**Extracted data:**
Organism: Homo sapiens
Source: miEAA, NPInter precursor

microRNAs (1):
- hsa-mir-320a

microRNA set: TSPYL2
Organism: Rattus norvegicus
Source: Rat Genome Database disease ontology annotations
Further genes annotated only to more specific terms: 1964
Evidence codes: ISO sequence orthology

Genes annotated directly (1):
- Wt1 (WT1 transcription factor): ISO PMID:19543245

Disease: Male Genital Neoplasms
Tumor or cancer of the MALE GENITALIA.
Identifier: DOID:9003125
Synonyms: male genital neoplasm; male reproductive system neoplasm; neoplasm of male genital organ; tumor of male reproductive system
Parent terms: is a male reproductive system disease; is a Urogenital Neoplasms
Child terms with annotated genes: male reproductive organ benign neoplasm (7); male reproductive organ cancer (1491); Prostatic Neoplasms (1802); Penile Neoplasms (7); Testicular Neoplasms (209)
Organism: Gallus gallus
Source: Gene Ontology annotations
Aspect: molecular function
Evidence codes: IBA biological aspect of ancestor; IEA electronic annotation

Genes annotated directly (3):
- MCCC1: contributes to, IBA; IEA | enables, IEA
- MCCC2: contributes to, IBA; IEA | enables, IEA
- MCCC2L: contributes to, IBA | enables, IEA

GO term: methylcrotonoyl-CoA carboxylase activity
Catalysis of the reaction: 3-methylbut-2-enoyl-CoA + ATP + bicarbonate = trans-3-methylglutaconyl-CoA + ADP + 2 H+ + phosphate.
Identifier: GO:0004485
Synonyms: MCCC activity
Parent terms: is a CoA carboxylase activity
...
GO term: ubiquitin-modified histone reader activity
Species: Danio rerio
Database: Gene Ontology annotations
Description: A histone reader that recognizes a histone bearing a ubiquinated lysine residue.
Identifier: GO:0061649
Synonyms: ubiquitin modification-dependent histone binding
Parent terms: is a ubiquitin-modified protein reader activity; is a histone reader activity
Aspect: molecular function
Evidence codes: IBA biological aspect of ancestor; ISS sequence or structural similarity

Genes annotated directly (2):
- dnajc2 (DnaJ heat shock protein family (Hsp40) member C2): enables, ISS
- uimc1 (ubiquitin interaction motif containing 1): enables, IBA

**Problem details:**
Starting at the line that contains "Organism: Gallus gallus" and stopping after the line that contains "Parent terms: is a CoA carboxylase activity", write out every line exactly as it appears above, and no other line.

**Solution to the problem:**
Organism: Gallus gallus
Source: Gene Ontology annotations
Aspect: molecular function
Evidence codes: IBA biological aspect of ancestor; IEA electronic annotation

Genes annotated directly (3):
- MCCC1: contributes to, IBA; IEA | enables, IEA
- MCCC2: contributes to, IBA; IEA | enables, IEA
- MCCC2L: contributes to, IBA | enables, IEA

GO term: methylcrotonoyl-CoA carboxylase activity
Catalysis of the reaction: 3-methylbut-2-enoyl-CoA + ATP + bicarbonate = trans-3-methylglutaconyl-CoA + ADP + 2 H+ + phosphate.
Identifier: GO:0004485
Synonyms: MCCC activity
Parent terms: is a CoA carboxylase activity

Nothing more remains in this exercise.